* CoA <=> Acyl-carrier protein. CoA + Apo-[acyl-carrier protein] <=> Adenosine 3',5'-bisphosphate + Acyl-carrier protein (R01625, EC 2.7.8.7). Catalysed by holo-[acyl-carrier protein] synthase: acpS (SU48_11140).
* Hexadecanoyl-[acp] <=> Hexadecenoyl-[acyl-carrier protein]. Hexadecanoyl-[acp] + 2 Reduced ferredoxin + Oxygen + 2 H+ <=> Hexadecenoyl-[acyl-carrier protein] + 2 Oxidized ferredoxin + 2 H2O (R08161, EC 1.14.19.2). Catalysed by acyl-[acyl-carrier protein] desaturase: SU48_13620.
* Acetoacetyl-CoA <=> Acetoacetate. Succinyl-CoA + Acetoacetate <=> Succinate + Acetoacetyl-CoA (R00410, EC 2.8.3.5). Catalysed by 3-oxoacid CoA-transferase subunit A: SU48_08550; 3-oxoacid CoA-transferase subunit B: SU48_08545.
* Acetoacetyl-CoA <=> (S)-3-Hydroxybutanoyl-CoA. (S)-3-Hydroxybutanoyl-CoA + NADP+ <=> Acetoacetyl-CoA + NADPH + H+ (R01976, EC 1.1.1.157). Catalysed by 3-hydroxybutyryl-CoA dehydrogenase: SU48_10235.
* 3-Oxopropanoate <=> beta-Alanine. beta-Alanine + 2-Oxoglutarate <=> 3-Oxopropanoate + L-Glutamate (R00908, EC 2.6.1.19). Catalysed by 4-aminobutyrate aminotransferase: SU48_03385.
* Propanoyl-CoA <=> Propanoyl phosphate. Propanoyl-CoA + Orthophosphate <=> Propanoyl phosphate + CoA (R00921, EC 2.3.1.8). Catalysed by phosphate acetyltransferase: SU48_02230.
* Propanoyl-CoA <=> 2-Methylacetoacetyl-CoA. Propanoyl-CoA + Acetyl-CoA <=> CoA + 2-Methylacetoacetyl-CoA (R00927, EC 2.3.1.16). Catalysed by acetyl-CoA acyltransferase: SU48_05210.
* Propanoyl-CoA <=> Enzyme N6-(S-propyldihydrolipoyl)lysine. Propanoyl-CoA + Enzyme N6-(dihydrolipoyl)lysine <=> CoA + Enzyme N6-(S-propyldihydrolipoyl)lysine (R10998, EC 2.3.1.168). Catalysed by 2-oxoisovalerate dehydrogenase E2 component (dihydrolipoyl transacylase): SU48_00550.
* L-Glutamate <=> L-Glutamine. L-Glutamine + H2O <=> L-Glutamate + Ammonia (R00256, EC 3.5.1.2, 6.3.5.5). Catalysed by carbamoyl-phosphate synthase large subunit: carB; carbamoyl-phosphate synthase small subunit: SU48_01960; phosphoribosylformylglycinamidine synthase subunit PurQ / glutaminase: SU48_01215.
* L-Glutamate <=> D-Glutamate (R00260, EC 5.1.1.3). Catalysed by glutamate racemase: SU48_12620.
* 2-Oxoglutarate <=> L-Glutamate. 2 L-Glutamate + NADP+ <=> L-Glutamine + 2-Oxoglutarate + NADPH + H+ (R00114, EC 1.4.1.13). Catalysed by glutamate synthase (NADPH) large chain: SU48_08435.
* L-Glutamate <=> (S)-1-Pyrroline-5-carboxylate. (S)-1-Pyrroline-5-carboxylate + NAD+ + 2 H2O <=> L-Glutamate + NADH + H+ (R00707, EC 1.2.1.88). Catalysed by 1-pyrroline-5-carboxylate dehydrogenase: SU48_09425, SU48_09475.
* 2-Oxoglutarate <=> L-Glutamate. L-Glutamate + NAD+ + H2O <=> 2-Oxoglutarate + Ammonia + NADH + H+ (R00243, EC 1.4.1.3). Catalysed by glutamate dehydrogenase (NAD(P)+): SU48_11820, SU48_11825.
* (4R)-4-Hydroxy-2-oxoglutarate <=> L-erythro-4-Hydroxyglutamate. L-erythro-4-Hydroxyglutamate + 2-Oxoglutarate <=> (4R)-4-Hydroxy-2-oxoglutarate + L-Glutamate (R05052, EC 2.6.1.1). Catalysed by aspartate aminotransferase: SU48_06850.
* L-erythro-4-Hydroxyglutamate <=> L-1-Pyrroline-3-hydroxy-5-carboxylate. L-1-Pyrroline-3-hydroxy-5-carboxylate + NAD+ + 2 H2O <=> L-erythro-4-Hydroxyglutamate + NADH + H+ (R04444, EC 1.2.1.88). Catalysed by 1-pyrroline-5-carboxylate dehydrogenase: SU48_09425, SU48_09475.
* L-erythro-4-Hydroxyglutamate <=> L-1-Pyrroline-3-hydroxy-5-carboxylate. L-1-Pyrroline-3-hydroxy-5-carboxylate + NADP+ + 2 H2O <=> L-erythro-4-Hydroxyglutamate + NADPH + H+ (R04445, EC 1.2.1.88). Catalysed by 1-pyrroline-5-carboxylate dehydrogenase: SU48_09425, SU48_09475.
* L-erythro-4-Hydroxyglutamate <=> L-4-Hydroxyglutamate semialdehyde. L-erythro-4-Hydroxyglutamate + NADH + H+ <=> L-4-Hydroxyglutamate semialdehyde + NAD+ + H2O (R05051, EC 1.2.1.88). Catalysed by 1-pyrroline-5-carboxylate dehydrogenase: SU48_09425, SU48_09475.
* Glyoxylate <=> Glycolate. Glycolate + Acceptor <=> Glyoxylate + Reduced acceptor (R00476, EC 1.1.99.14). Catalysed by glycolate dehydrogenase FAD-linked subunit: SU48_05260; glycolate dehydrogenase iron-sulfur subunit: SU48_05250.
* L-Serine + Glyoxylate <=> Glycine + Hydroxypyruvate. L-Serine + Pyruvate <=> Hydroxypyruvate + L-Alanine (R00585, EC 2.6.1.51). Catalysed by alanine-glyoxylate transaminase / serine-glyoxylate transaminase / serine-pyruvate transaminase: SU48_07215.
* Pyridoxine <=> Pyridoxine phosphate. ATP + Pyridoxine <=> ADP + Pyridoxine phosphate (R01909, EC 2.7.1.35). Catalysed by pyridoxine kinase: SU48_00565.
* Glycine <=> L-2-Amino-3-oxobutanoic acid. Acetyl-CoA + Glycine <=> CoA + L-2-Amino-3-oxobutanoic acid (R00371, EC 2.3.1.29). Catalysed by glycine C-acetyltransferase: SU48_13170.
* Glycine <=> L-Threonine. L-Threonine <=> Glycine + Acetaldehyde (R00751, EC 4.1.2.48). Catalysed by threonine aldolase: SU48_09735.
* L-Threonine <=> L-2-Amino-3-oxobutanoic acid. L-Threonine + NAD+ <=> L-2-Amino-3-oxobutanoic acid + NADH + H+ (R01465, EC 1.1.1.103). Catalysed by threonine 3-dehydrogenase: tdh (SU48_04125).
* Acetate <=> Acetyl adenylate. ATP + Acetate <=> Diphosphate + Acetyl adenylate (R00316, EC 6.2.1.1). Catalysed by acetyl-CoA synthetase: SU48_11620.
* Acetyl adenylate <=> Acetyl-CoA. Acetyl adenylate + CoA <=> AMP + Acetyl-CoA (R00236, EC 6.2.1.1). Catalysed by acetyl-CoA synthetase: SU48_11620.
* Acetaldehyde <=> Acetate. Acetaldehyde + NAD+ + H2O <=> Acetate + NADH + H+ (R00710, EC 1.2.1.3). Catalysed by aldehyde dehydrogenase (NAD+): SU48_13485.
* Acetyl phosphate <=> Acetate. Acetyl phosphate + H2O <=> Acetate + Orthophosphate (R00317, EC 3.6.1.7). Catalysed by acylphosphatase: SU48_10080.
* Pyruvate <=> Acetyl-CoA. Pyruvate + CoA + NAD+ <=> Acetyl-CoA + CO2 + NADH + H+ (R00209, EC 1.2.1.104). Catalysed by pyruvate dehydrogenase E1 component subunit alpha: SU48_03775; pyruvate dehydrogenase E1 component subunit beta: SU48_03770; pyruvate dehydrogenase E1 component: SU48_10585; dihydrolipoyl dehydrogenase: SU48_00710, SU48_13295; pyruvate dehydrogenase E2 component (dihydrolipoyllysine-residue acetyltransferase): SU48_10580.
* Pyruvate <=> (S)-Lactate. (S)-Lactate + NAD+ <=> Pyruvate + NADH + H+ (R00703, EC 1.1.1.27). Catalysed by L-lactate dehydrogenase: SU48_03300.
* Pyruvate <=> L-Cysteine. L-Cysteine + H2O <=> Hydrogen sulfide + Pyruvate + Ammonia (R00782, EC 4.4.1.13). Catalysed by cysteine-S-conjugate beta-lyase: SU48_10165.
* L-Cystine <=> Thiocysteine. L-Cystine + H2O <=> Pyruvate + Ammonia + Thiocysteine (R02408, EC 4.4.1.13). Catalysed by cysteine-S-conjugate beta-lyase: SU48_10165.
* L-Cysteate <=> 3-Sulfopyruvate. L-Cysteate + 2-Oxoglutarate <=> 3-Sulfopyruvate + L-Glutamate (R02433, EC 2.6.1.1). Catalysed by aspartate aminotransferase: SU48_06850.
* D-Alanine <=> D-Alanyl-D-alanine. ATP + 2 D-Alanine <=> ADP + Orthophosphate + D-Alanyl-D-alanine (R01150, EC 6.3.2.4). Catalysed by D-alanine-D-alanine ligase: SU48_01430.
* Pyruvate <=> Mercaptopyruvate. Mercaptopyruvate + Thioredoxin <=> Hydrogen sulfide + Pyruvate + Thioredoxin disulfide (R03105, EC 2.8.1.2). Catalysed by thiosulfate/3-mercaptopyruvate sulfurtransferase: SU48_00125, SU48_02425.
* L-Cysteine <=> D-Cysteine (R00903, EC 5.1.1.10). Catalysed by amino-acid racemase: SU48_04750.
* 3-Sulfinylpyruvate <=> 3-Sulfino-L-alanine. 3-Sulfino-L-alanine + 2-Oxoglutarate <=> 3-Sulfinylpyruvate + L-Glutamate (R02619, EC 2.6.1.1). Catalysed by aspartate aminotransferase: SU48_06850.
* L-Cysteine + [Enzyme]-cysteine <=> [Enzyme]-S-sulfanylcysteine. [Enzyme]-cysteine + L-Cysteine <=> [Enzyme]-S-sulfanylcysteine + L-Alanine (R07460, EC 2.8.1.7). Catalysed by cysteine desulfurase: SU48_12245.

- WORK TASK: Each line in the entries above, starting at the line with "large chain: SU48_08435." and ending at the line with "(NAD(P)+): SU48_11820, SU48_11825.", is to be printed exactly, and only those lines.

- SOLVED PROBLEM:
* 2-Oxoglutarate <=> L-Glutamate. 2 L-Glutamate + NADP+ <=> L-Glutamine + 2-Oxoglutarate + NADPH + H+ (R00114, EC 1.4.1.13). Catalysed by glutamate synthase (NADPH) large chain: SU48_08435.
* L-Glutamate <=> (S)-1-Pyrroline-5-carboxylate. (S)-1-Pyrroline-5-carboxylate + NAD+ + 2 H2O <=> L-Glutamate + NADH + H+ (R00707, EC 1.2.1.88). Catalysed by 1-pyrroline-5-carboxylate dehydrogenase: SU48_09425, SU48_09475.
* 2-Oxoglutarate <=> L-Glutamate. L-Glutamate + NAD+ + H2O <=> 2-Oxoglutarate + Ammonia + NADH + H+ (R00243, EC 1.4.1.3). Catalysed by glutamate dehydrogenase (NAD(P)+): SU48_11820, SU48_11825.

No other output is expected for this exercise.